--- START ---

# Thin Ascending Limb cell, Kidney

Organism: Mus musculus
Source: CellMarker 2.0
Tissue: Kidney
Condition: normal

Marker genes (10):
- Arc (activity regulated cytoskeletal-associated protein): experiment (PMID 30826016)
- Calcrl (calcitonin receptor-like): experiment (PMID 30826016)
- Cdkn1c (cyclin dependent kinase inhibitor 1C): experiment (PMID 30826016)
- Clcnka (chloride channel, voltage-sensitive Ka): experiment (PMID 30826016)
- Dram1 (DNA-damage regulated autophagy modulator 1): experiment (PMID 30826016)
- Mir24-2 (microRNA 24-2): experiment (PMID 30826016)
- Nek6 (NIMA (never in mitosis gene a)-related expressed kinase 6): experiment (PMID 30826016)
- Nrgn (neurogranin): experiment (PMID 30826016)
- Pcsk9 (proprotein convertase subtilisin/kexin type 9): experiment (PMID 30826016)
- Rnf182 (ring finger protein 182): experiment (PMID 30826016)

Papers: Representation and relative abundance of cell-type selective markers in whole-kidney RNA-Seq data. Kidney international 2019 (PMID 30826016)
Organism: Mus musculus
Source: CellMarker 2.0
Tissue: Gingiva
Condition: normal

Marker genes (1):
- Ly6g (lymphocyte antigen 6 family member G): experiment (PMID 34941394)

Cell type: Neutrophil, Gingiva
Cell Ontology: CL:0000775
Papers: Fibrin is a critical regulator of neutrophil effector function at the oral mucosal barrier. Science (New York, N.Y.) 2021 (PMID 34941394)
Organism: Mus musculus
Source: CellMarker 2.0
Tissue: Heart muscle
Condition: normal

Marker genes (2):
- Cd74 (CD74 antigen (invariant polypeptide of major histocompatibility complex, class II antigen-associated)): experiment (PMID 33839759)
- Lyve1 (lymphatic vessel endothelial hyaluronan receptor 1): experiment (PMID 33839759)

Cell type: Immune cell, Heart muscle
Cell Ontology: CL:0000738
Papers: Single-cell dual-omics reveals the transcriptomic and epigenomic diversity of cardiac non-myocytes. Cardiovascular research 2021 (PMID 33839759)
Cell type: Rheaume et al.Nat Commun.8, Retina
Species: Mus musculus
Database: CellMarker 2.0
Cell Ontology: CL:0000740
Papers: Single cell transcriptome profiling of retinal ganglion cells identifies cellular subtypes. Nature communications 2018 (PMID 30018341)
Tissue: Retina
Condition: normal

Marker genes (12):
- C1ql2 (complement component 1, q subcomponent-like 2): single-cell sequencing (PMID 30018341)
- Ccn4 (cellular communication network factor 4): reported as Wisp1; single-cell sequencing (PMID 30018341)
- Cdh9 (cadherin 9): single-cell sequencing (PMID 30018341)
- Fam89a (family with sequence similarity 89, member A): single-cell sequencing (PMID 30018341)
- Gpr39 (G protein-coupled receptor 39): single-cell sequencing (PMID 30018341)
- Mkrn2os (makorin, ring finger protein 2, opposite strand): single-cell sequencing (PMID 30018341)
- Myl4 (myosin, light polypeptide 4): single-cell sequencing (PMID 30018341)
- Otos (otospiralin): single-cell sequencing (PMID 30018341)
- Rnase12 (ribonuclease, RNase A family, 12 (non-active)): single-cell sequencing (PMID 30018341)
- Saa2 (serum amyloid A 2): single-cell sequencing (PMID 30018341)
- Spon1 (spondin 1, (f-spondin) extracellular matrix protein): single-cell sequencing (PMID 30018341)
- Tg (thyroglobulin): single-cell sequencing (PMID 30018341)
Organism: Mus musculus
Source: CellMarker 2.0
Tissue: Liver
Condition: Liver metastasis

Marker genes (3):
- Lyz2 (lysozyme 2): experiment (PMID 33398162)
- Cd68 (CD68 antigen): experiment (PMID 33398162)
- Lgal3: experiment (PMID 33398162)

Cell type: Macrophage, Liver, Liver metastasis
Cell Ontology: CL:0000235
Papers: Liver metastasis restrains immunotherapy efficacy via macrophage-mediated T cell elimination. Nature medicine 2021 (PMID 33398162)
Cell type: Progenitor cell, Muscle
Species: Mus musculus
Database: CellMarker 2.0
Papers: First intron of nestin gene regulates its expression during C2C12 myoblast differentiation. Acta biochimica et biophysica Sinica 2008 (PMID 18535751) | Smooth muscle progenitor cells involved in the development of airway remodeling in a murine model of asthma. Asian Pacific journal of allergy and immunology 2014 (PMID 25268337) | Direct Reprogramming of Mouse Fibroblasts into Functional Skeletal Muscle Progenitors. Stem cell reports 2018 (PMID 29742392)
Tissue: Muscle
Condition: normal

Marker genes (5):
- Cd34 (CD34 antigen): experiment (PMID 25268337)
- Myf5 (myogenic factor 5): experiment (PMID 29742392)
- Nestin: experiment (PMID 18535751)
- Pax7 (paired box 7): experiment (PMID 29742392)
- SM-MHC: experiment (PMID 25268337)
Organism: Caenorhabditis elegans
Source: WormEnrichr library Coexpression Predicted GO Cellular Component 2018
Set type: genes predicted for the term from their co-expression with genes already linked to it

Genes (51):
cye-1, mcm-2, htz-1, plk-1, cdl-1, icp-1, spdl-1, brc-1, rha-1, gld-1, cdc-48.1, gld-4, capg-1, scc-3, cdt-2, rsa-2, cyk-4, top-2, ced-9, cdt-1, dog-1, sup-17, tam-1, ulp-2, wdr-5.3,
szy-20, tpxl-1, hda-1, unc-59, dscc-1, npp-9, pig-1, ntl-9, pqn-59, ced-3, scc-1, ced-4, rnp-8, lin-54, pola-1, cdk-2, hrpr-1, ani-1, isw-1, cya-1, mex-1, chk-1, hcp-1, hrpa-1, ifet-1,
wee-1.3

Gene set: cytoplasmic stress granule (GO:0010494)
retina
Homo sapiens, Enrichr library Human Gene Atlas

Set type: genes expressed above or below average in a tissue or tissue sample
Resource: http://biogps.org/downloads/

Genes (218):
ABCA4 ABCC5 ABCG4 ABI3BP ABR ADAMTSL3 ADGRA2 ADH5 ANKRD33 AOC2 AP3S2 AQP4 ARIH2 ARMC9 ARR3 BEST1 BHLHE40 BMP2 BMP4 BMP7 C1QTNF2 C1QTNF5 CA14 CABP5 CALCOCO1
CAMSAP1 CDC42EP4 CEP104 CH25H CHCHD6 CHLSN CIART CIRBP CLCN7 CLIC6 CLUL1 CNGB1 COL8A2 COL9A2 CRYBB2 CRYGS CSRP2 CYP1B1 CYP4X1 CYYR1 DCT DIXDC1 DMPK DTNA EDN3
EDNRB ELP4 ENPP2 EPB41L2 ERLIN2 EXOSC9 FAM181B FGF1 FGFR1 FGFR2 FLVCR2 FOXC1 FOXF2 FRZB GALM GAREM1 GDF11 GNA11 GNAT1 GPR137B GPR143 GUCA1A GYG2 HEG1 HES1
HEY2 HLF HUWE1 IGFBP5 IMMP2L IMPG1 INPP5K ISLR ITPKB JCAD KCNV2 KCTD6 KDR KDSR KIAA1191 KLF9 LIX1 LMO1 LOC283537 LOC84570 LOC89944 LOC91461 MAB21L1 MAK MCAM
MEIS3P1 MFAP3L MITF MLANA MPP4 MVB12B MYOC MYRIP NDNF NR2E3 NR2F1 NR2F2 NRL NSFL1C NTAN1 NTAQ1 OCA2 OLFML1 OLFML3 OPTC OR2T6 PAQR4 PAX6 PCBD2 PDC
PDE6A PDE6B PDE6G PER1 PER3 PFKFB3 PHF2 PI16 PIP5K1B PIR PITPNA PITX2 PKNOX2 PLA2G5 PLAT PLD5 PLSCR4 PMEL PNMA6A PODXL POLR3H PPEF2 PPP1R12B PPP1R12C PRPSAP1
PSEN2 PTGDS PTPRU RAB7A RAMP2 RARRES1 RDH10 RDH12 RDH5 RDH8 RERE RGR RHO RLBP1 RNPS1 RP1 RP11-50D16.3 RPE65 RRH RS1 SAG SELE SEPTIN8 SFRP1 SFRP4
SFRP5 SIX3 SLC16A12 SLC16A14 SLC16A8 SLC23A2 SLC24A1 SLC35G1 SLC45A2 SLC61A1 SLC6A13 SLC6A20 SLC6A6 SOCS3 SOSTDC1 SOX10 SOX2 SSH3 TBC1D20 TEAD2 TEX2 TIMP3 TLE2 TMEM128 TMEM47
TMEM98 TNS1 TNS3 TRPM1 TRPM3 TSPAN10 TYR TYRP1 UNC119 VASN WDR20 WFDC1 WIF1 WNK2 WNT2B ZFHX3 ZMYND19 ZNF503
Gene set: srsf6
Species: Homo sapiens
Database: Harmonizome dataset GeneRIF Biological Term Annotations
Description: serine/arginine-rich splicing factor 6. The protein encoded by this gene is involved in mRNA splicing and may play a role in the determination of alternative splicing. The encoded nuclear protein belongs to the splicing factor SR family and has been shown to bind with and modulate another member of the family, SFRS12. Alternative splicing results in multiple transcript variants. In addition, two pseudogenes, one on chromosome 17 and the other on the X chromosome, have been found for this gene.[provided by RefSeq, Sep 2010] (NCBI Entrez Gene Database, 6431)
Set type: biological term
Association: gene-biological term associations from literature-supported statements describing functions of genes
Measurement: association by literature curation

Genes (2):
SRSF6, BCL2L11
Gene set: 17760805-SuppTableS3b
Species: Homo sapiens
Database: Harmonizome dataset GeneSigDB Published Gene Signatures
Study: PMID:17760805
Link: http://genesigdb.org/genesigdb/signaturedetail.jsp?signatureId=17760805-SuppTableS3b
Set type: PubMedID
Association: gene-PubMedID associations by PubMedID of publication reporting gene signature
Measurement: association by data aggregation

Genes (89):
- CCDC170 (coiled-coil domain containing 170)
- LAMP1 (lysosome associated membrane protein 1)
- POU5F1P3 (POU class 5 homeobox 1 pseudogene 3)
- ZC2HC1A (zinc finger C2HC-type containing 1A)
- TLE2 (TLE family member 2, transcriptional corepressor)
- CXCR5 (C-X-C motif chemokine receptor 5)
- APC2 (APC regulator of Wnt signaling pathway 2)
- TGFB1 (transforming growth factor beta 1)
- MEFV (MEFV innate immunity regulator, pyrin)
- TXK (TXK tyrosine kinase)
- SNORA70 (small nucleolar RNA, H/ACA box 70)
- GIPR (gastric inhibitory polypeptide receptor)
- GC (GC vitamin D binding protein)
- RAB40A (RAB40A, member RAS oncogene family)
- THBS1 (thrombospondin 1)
- PAPSS2 (3'-phosphoadenosine 5'-phosphosulfate synthase 2)
- IL27RA (interleukin 27 receptor subunit alpha)
- AZGP1 (alpha-2-glycoprotein 1, zinc-binding)
- GNAT1 (G protein subunit alpha transducin 1)
- HP (haptoglobin)
- CCR6 (C-C motif chemokine receptor 6)
- SRPK2 (SRSF protein kinase 2)
- FBXO21 (F-box protein 21)
- OR2H2 (olfactory receptor family 2 subfamily H member 2)
- LCAT (lecithin-cholesterol acyltransferase)
- SARDH (sarcosine dehydrogenase)
- ICMT (isoprenylcysteine carboxyl methyltransferase)
- ZNF235 (zinc finger protein 235)
- LAMA4 (laminin subunit alpha 4)
- MOBP (myelin associated oligodendrocyte basic protein)
- HTR7 (5-hydroxytryptamine receptor 7)
- IMPG2 (interphotoreceptor matrix proteoglycan 2)
- SOCS3 (suppressor of cytokine signaling 3)
- SPIDR (scaffold protein involved in DNA repair)
- TNFRSF25 (TNF receptor superfamily member 25)
- KCNH6 (potassium voltage-gated channel subfamily H member 6)
- C3AR1 (complement C3a receptor 1)
- CD68 (CD68 molecule)
- STEAP4 (STEAP4 metalloreductase)
- STAM2 (signal transducing adaptor molecule 2)
- HNF4A (hepatocyte nuclear factor 4 alpha)
- RBMY2DP (RNA binding motif protein Y-linked family 2 member D, pseudogene)
- PADI4 (peptidyl arginine deiminase 4)
- MAST2 (microtubule associated serine/threonine kinase 2)
- GATA4 (GATA binding protein 4)
- FABP3 (fatty acid binding protein 3)
- MYCN (MYCN proto-oncogene, bHLH transcription factor)
- CAPZB (capping actin protein of muscle Z-line subunit beta)
- ZNF614 (zinc finger protein 614)
- CLU (clusterin)
- S100A7 (S100 calcium binding protein A7)
- TRIM3 (tripartite motif containing 3)
- KAT6A (lysine acetyltransferase 6A)
- IGLJ3 (immunoglobulin lambda joining 3)
- ZIC4 (Zic family zinc finger 4)
- PDLIM5 (PDZ and LIM domain 5)
- RNU1-1 (RNA, U1 small nuclear 1)
- IL6R (interleukin 6 receptor)
- VWA5A (von Willebrand factor A domain containing 5A)
- CASP5 (caspase 5)
- BMP7 (bone morphogenetic protein 7)
- ABCB11 (ATP binding cassette subfamily B member 11)
- GJA5 (gap junction protein alpha 5)
- CTAG2 (cancer/testis antigen 2)
- TNNT2 (troponin T2, cardiac type)
- DGCR5 (DiGeorge syndrome critical region gene 5)
- NTF3 (neurotrophin 3)
- FOXH1 (forkhead box H1)
- TNFRSF10C (TNF receptor superfamily member 10c)
- PAGE4 (PAGE family member 4)
- FLT3LG (fms related receptor tyrosine kinase 3 ligand)
- RGS10 (regulator of G protein signaling 10)
- TPD52L1 (TPD52 like 1)
- GPD1 (glycerol-3-phosphate dehydrogenase 1)
- KYNU (kynureninase)
- APLP2 (amyloid beta precursor like protein 2)
- IGLV4-60 (immunoglobulin lambda variable 4-60)
- FCGR3B (Fc gamma receptor IIIb)
- PENK (proenkephalin)
- EDA (ectodysplasin A)
- DRC3 (dynein regulatory complex subunit 3)
- GLP1R (glucagon like peptide 1 receptor)
- ELSPBP1 (epididymal sperm binding protein 1)
- EEF1DP5 (eukaryotic translation elongation factor 1 delta pseudogene 5)
- SLC7A8 (solute carrier family 7 member 8)
- KCNJ5 (potassium inwardly rectifying channel subfamily J member 5)
- PITPNM1 (phosphatidylinositol transfer protein membrane associated 1)
- ACACB (acetyl-CoA carboxylase beta)
- C1orf116 (chromosome 1 open reading frame 116)
# positive regulation of amyloid-beta clearance

Organism: Sus scrofa
Source: Gene Ontology annotations
Aspect: biological process
Evidence codes: IEA electronic annotation; ISS sequence or structural similarity

Any process that activates or increases the frequency, rate or extent of amyloid-beta clearance.

Genes annotated directly (2):
- APOE (apolipoprotein E): involved in, IEA; ISS
- TREM2 (triggering receptor expressed on myeloid cells 2): involved in, IEA

Identifier: GO:1900223
Synonyms: positive regulation of beta-amyloid clearance; up regulation of beta-amyloid clearance; up-regulation of beta-amyloid clearance; upregulation of beta-amyloid clearance
Parent terms: is a positive regulation of multicellular organismal process; is a regulation of amyloid-beta clearance
Regulates: positively regulates amyloid-beta clearance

--- END ---

◆ EXERCISE DIRECTIONS
Return each line exactly, beginning at the start of the material above and ending at the line that includes "- Pcsk9 (proprotein", with both of those kept.

◆ TASK RESULT
# Thin Ascending Limb cell, Kidney

Organism: Mus musculus
Source: CellMarker 2.0
Tissue: Kidney
Condition: normal

Marker genes (10):
- Arc (activity regulated cytoskeletal-associated protein): experiment (PMID 30826016)
- Calcrl (calcitonin receptor-like): experiment (PMID 30826016)
- Cdkn1c (cyclin dependent kinase inhibitor 1C): experiment (PMID 30826016)
- Clcnka (chloride channel, voltage-sensitive Ka): experiment (PMID 30826016)
- Dram1 (DNA-damage regulated autophagy modulator 1): experiment (PMID 30826016)
- Mir24-2 (microRNA 24-2): experiment (PMID 30826016)
- Nek6 (NIMA (never in mitosis gene a)-related expressed kinase 6): experiment (PMID 30826016)
- Nrgn (neurogranin): experiment (PMID 30826016)
- Pcsk9 (proprotein convertase subtilisin/kexin type 9): experiment (PMID 30826016)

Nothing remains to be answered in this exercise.